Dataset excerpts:
%%

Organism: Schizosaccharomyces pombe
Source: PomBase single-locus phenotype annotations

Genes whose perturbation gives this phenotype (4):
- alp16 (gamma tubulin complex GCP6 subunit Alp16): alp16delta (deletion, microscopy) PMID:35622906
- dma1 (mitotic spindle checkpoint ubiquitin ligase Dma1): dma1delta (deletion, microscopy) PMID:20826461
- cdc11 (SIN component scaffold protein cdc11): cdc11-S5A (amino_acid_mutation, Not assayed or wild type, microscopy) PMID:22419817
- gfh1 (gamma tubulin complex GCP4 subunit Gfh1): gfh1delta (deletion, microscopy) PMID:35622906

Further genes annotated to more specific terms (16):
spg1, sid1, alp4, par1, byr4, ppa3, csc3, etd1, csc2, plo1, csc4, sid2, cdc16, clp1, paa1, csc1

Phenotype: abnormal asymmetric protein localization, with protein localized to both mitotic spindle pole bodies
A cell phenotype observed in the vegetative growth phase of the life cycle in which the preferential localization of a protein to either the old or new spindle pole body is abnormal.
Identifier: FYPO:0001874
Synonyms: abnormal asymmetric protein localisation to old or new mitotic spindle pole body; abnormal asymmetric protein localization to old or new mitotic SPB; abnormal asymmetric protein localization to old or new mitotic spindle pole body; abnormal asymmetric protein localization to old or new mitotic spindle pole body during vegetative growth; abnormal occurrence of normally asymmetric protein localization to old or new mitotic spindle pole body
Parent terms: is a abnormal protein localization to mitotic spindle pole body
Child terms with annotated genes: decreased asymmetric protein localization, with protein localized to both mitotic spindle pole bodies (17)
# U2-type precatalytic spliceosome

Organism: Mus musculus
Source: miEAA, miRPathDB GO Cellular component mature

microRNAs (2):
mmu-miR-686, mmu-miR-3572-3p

%%
%%

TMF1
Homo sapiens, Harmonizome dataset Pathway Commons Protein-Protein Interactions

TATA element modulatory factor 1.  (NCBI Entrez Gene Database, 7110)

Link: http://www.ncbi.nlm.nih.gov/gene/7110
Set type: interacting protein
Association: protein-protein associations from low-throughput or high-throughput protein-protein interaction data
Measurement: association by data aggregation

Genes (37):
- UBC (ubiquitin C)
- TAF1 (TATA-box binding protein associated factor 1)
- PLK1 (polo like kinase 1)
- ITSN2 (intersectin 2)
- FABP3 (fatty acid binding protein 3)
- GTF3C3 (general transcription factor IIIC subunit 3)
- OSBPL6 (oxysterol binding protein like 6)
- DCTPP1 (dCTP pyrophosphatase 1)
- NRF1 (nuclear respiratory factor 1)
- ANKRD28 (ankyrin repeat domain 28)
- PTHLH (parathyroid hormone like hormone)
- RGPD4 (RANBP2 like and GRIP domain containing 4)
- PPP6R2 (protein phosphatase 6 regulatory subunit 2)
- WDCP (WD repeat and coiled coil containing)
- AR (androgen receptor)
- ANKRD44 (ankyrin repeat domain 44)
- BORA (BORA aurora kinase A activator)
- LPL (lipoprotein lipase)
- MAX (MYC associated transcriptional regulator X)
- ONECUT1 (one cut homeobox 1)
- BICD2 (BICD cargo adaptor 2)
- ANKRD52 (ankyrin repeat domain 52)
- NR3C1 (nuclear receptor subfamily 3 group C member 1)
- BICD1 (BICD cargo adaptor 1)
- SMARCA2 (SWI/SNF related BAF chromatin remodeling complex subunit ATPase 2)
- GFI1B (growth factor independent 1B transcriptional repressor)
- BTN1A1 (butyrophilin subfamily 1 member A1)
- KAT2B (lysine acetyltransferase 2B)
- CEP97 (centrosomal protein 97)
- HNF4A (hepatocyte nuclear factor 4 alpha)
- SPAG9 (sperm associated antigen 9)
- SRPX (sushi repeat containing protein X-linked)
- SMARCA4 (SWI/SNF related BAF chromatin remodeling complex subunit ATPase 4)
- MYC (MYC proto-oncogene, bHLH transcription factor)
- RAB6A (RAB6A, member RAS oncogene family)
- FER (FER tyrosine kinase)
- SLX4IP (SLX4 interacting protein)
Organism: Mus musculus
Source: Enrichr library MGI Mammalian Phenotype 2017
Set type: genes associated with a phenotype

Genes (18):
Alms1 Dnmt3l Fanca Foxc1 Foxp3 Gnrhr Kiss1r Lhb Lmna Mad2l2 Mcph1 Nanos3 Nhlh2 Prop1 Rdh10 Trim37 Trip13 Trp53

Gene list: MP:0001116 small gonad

%%
%%

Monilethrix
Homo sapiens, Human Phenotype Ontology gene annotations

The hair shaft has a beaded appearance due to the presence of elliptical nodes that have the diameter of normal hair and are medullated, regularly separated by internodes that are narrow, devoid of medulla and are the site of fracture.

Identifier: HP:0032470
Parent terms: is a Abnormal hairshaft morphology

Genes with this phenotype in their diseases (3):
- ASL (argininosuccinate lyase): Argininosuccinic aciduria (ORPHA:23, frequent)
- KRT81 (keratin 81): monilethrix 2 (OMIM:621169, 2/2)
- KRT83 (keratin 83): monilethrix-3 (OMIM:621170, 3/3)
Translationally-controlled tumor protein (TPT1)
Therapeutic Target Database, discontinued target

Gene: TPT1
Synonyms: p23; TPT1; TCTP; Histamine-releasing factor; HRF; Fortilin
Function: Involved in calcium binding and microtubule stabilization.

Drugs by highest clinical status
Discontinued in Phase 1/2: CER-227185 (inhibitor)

%%

### [ASSIGNMENT]
Only the lines above from the one with "- OSBPL6 (oxysterol binding protein like 6)" through the one with "- RGPD4 (RANBP2" should be duplicated, character for character.

### [RESULT OF THIS EXERCISE]
- OSBPL6 (oxysterol binding protein like 6)
- DCTPP1 (dCTP pyrophosphatase 1)
- NRF1 (nuclear respiratory factor 1)
- ANKRD28 (ankyrin repeat domain 28)
- PTHLH (parathyroid hormone like hormone)
- RGPD4 (RANBP2 like and GRIP domain containing 4)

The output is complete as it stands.